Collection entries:
____

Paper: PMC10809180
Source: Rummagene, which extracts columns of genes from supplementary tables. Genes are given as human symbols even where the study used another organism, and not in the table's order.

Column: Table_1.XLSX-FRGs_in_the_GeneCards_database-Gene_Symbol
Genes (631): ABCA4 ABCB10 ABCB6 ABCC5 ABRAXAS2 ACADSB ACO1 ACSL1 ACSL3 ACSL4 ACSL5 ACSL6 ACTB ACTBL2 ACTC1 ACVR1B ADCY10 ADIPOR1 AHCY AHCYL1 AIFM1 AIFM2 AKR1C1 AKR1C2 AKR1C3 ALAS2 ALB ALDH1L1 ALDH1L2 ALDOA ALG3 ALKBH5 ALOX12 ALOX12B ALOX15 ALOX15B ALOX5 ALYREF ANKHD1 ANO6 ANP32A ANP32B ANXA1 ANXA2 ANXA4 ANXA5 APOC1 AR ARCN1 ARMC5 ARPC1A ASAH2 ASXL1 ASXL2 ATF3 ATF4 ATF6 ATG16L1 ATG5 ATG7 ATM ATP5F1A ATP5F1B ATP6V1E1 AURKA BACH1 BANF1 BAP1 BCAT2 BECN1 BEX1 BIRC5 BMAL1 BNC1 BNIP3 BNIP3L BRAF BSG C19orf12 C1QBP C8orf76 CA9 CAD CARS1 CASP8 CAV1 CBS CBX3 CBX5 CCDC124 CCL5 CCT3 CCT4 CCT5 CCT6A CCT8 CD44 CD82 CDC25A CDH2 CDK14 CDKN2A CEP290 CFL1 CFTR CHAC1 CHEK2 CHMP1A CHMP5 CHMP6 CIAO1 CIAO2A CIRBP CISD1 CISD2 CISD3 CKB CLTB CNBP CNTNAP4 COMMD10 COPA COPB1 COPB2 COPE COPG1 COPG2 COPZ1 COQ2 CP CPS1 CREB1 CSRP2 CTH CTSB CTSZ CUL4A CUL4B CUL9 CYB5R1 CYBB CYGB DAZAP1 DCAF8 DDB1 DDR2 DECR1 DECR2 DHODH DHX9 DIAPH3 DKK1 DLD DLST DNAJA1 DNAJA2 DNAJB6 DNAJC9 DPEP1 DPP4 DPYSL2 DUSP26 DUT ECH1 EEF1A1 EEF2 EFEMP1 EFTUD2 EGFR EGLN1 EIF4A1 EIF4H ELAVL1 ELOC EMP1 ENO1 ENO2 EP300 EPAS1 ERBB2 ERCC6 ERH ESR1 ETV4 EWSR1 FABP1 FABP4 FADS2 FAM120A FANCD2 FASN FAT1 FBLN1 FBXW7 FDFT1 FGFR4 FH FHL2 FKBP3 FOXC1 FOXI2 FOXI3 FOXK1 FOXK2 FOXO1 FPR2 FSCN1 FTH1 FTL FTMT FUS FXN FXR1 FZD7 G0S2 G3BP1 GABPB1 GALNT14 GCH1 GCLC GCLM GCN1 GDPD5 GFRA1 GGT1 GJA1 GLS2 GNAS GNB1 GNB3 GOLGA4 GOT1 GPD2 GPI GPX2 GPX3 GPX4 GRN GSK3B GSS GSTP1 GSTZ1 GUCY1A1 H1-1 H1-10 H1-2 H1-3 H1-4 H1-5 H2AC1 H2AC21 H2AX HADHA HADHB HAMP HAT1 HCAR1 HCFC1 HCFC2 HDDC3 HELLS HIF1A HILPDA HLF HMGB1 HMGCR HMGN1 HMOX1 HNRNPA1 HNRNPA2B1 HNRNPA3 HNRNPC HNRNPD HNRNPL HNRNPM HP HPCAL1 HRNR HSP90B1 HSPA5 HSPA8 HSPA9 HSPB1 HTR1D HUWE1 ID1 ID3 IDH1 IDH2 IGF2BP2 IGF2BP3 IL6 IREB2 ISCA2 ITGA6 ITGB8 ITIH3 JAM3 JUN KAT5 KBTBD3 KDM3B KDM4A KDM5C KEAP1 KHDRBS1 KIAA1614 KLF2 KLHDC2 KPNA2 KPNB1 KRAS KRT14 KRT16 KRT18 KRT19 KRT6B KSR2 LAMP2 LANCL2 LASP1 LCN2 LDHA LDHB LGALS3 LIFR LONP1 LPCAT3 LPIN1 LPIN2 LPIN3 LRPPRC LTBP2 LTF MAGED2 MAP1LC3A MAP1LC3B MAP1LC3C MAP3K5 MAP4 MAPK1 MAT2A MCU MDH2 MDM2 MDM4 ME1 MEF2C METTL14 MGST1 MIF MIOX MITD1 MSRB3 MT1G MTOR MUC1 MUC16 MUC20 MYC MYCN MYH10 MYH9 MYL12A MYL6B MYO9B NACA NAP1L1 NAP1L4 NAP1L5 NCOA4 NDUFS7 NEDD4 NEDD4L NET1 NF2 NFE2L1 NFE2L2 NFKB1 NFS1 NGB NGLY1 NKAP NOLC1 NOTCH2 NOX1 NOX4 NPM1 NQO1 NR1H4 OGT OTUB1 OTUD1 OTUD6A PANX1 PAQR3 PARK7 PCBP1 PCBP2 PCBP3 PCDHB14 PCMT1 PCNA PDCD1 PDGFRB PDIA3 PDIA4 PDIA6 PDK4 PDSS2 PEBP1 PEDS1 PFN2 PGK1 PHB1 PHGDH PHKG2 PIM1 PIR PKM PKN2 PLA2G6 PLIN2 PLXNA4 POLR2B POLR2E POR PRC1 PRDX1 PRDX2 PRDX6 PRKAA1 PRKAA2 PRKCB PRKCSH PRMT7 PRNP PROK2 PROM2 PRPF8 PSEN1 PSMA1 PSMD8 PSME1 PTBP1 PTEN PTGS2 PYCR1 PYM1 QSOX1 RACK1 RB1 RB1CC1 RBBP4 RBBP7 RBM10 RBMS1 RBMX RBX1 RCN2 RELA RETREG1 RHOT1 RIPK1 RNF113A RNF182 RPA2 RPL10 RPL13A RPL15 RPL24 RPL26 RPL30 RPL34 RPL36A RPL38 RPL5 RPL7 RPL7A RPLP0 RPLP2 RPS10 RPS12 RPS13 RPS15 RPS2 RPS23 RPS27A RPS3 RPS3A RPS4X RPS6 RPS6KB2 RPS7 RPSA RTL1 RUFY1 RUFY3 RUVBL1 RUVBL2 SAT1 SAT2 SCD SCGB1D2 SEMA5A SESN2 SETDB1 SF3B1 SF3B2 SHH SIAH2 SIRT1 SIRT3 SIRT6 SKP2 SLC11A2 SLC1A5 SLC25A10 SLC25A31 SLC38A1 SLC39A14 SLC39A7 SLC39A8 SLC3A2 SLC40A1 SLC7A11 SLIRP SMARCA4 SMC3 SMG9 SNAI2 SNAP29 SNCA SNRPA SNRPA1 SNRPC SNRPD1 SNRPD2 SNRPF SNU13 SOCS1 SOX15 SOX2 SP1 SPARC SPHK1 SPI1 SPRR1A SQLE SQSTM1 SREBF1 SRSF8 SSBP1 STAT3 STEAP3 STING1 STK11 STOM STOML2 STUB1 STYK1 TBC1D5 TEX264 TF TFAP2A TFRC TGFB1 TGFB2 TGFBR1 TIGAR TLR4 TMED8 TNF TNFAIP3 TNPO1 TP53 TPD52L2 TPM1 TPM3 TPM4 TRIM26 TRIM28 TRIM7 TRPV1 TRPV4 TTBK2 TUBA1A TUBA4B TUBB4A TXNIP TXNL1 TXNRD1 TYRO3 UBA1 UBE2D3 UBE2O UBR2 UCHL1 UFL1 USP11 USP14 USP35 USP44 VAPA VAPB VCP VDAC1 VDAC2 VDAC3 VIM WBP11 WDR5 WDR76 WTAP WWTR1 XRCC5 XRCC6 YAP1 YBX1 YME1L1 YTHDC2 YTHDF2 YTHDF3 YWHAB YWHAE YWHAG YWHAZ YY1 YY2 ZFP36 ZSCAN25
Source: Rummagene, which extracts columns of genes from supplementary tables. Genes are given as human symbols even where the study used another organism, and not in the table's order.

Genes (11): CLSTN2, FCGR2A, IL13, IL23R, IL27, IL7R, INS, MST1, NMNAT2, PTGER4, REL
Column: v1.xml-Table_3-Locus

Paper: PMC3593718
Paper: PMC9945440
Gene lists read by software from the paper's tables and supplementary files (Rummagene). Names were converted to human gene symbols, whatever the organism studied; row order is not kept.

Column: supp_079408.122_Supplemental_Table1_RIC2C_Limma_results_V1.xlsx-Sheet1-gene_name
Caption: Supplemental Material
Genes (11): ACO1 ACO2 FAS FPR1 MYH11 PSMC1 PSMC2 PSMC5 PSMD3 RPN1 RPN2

____

## TASK INSTRUCTIONS
Repeat exactly, please, each line from the beginning of the data through the line with "Column: Table_1.XLSX-FRGs_in_the_GeneCards_database-Gene_Symbol" in it, and only those lines.

## OUTPUT OF THE TASK
Paper: PMC10809180
Source: Rummagene, which extracts columns of genes from supplementary tables. Genes are given as human symbols even where the study used another organism, and not in the table's order.

Column: Table_1.XLSX-FRGs_in_the_GeneCards_database-Gene_Symbol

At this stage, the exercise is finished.